Dataset entries.
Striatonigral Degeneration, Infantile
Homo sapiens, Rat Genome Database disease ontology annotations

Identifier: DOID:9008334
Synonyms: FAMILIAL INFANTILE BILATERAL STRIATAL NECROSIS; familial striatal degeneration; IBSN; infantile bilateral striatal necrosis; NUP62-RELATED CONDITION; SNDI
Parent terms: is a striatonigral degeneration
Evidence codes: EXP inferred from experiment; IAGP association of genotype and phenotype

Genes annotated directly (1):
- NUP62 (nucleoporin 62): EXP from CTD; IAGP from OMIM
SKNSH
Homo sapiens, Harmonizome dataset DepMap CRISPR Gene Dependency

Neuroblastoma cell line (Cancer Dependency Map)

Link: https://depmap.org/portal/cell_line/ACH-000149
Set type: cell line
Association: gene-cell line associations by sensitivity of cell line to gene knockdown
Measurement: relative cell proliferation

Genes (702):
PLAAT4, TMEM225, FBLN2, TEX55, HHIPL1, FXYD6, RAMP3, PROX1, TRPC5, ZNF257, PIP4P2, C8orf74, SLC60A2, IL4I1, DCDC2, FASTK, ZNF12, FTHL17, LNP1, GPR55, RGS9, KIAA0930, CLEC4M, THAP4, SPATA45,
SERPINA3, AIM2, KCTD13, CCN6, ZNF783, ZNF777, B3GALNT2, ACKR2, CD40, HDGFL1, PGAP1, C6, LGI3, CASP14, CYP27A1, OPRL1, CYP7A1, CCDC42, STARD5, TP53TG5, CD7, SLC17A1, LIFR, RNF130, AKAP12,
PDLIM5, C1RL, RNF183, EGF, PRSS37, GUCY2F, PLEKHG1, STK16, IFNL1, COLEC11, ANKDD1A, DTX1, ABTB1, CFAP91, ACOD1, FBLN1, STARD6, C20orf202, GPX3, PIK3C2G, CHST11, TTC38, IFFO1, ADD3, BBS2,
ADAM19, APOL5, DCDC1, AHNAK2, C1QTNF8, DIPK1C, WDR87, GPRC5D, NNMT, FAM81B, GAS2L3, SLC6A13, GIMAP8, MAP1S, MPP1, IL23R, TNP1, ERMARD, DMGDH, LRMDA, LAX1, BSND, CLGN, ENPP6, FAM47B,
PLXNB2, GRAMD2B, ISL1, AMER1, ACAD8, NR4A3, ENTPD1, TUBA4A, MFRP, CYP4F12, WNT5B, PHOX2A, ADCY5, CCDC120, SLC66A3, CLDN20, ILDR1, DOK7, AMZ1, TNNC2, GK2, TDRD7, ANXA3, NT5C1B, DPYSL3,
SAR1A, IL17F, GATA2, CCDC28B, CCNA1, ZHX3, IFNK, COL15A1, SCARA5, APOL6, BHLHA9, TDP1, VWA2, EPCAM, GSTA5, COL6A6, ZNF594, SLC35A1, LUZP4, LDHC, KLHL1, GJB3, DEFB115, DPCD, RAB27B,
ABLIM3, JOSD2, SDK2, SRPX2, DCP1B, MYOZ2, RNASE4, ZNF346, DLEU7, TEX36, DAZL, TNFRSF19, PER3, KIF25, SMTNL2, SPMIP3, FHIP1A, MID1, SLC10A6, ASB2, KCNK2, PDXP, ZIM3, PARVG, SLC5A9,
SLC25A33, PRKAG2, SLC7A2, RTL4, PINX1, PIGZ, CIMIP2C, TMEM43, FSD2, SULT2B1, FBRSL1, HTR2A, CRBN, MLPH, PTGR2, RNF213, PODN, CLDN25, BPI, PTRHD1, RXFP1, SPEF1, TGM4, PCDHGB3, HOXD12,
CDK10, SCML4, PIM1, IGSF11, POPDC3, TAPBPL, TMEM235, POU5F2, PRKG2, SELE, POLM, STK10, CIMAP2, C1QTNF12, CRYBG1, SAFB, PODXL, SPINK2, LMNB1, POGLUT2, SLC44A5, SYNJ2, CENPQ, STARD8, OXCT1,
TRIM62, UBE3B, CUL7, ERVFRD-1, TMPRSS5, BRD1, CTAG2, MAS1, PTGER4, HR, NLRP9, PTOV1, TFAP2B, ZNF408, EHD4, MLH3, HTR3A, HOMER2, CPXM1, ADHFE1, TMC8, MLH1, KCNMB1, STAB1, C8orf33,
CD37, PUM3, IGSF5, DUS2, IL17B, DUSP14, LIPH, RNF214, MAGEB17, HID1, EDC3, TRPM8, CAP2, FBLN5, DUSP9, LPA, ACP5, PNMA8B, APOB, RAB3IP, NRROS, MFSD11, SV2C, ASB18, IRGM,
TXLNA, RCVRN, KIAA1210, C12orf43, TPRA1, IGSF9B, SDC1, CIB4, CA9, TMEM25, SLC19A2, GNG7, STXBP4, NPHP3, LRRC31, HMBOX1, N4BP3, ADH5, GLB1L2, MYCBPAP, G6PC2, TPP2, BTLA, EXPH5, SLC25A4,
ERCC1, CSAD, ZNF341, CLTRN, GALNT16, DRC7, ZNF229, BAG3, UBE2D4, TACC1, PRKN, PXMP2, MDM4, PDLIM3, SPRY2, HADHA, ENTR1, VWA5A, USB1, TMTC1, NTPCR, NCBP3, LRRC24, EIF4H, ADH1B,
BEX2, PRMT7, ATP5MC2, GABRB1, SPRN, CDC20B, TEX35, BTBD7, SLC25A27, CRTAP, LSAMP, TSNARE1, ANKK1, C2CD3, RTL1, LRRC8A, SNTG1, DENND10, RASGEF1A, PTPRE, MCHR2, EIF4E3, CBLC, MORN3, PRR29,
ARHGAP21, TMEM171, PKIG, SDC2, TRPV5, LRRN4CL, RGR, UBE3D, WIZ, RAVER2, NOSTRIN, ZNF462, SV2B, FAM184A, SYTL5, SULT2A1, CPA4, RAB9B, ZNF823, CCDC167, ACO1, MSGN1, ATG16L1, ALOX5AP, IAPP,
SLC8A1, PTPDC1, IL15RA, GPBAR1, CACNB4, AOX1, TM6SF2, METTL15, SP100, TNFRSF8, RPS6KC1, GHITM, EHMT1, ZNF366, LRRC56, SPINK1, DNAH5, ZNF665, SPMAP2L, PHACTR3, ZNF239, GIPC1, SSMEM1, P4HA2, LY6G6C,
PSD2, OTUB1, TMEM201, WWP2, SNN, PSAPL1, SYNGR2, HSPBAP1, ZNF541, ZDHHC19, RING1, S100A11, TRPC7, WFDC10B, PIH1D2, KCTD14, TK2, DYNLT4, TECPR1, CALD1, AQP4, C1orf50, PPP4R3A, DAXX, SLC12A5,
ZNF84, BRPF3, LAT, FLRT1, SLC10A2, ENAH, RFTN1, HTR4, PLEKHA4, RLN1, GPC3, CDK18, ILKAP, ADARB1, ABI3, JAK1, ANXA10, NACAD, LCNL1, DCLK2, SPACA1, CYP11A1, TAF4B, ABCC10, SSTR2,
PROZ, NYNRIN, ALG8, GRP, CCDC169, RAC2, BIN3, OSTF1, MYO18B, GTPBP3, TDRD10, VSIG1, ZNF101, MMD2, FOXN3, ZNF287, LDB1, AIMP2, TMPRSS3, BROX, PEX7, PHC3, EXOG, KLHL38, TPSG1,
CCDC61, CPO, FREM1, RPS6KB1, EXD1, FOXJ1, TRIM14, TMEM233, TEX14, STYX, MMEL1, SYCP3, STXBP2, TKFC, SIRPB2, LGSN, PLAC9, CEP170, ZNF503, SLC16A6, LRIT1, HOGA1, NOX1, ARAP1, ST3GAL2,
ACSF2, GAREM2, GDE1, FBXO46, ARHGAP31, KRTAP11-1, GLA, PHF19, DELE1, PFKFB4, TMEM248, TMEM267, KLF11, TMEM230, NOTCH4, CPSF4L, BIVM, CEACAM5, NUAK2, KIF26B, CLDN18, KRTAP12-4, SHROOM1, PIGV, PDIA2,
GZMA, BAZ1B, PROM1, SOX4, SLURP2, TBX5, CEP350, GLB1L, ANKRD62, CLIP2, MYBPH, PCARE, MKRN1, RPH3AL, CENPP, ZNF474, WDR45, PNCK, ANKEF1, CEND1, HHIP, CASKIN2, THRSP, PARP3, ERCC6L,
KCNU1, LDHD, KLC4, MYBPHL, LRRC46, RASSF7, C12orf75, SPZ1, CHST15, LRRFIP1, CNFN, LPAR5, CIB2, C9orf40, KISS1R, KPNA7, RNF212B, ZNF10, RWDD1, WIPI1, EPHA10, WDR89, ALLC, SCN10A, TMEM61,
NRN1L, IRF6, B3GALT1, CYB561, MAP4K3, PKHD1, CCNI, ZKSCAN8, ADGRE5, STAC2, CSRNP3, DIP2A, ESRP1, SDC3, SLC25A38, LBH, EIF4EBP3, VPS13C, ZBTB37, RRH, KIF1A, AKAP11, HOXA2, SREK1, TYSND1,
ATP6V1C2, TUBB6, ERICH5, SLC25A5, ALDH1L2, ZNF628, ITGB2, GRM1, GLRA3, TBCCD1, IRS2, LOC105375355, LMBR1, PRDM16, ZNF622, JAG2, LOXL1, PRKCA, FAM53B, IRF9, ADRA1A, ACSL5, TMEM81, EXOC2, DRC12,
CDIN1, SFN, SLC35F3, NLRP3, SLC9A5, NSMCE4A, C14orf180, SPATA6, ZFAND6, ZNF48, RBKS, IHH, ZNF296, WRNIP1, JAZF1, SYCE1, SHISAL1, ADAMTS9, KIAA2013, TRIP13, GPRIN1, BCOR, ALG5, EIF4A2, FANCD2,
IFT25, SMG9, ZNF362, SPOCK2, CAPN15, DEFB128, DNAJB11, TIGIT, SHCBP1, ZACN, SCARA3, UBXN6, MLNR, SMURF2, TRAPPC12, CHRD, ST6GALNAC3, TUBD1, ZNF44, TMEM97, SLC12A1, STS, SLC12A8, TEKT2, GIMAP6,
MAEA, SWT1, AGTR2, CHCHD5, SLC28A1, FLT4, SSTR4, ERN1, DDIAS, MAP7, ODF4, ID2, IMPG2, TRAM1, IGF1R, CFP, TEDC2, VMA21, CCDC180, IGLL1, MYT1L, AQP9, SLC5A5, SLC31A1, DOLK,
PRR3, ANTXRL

Task statement. Find the word "IAGP" in the entries, and copy every line it shows up in.

Worked solution.
Evidence codes: EXP inferred from experiment; IAGP association of genotype and phenotype
- NUP62 (nucleoporin 62): EXP from CTD; IAGP from OMIM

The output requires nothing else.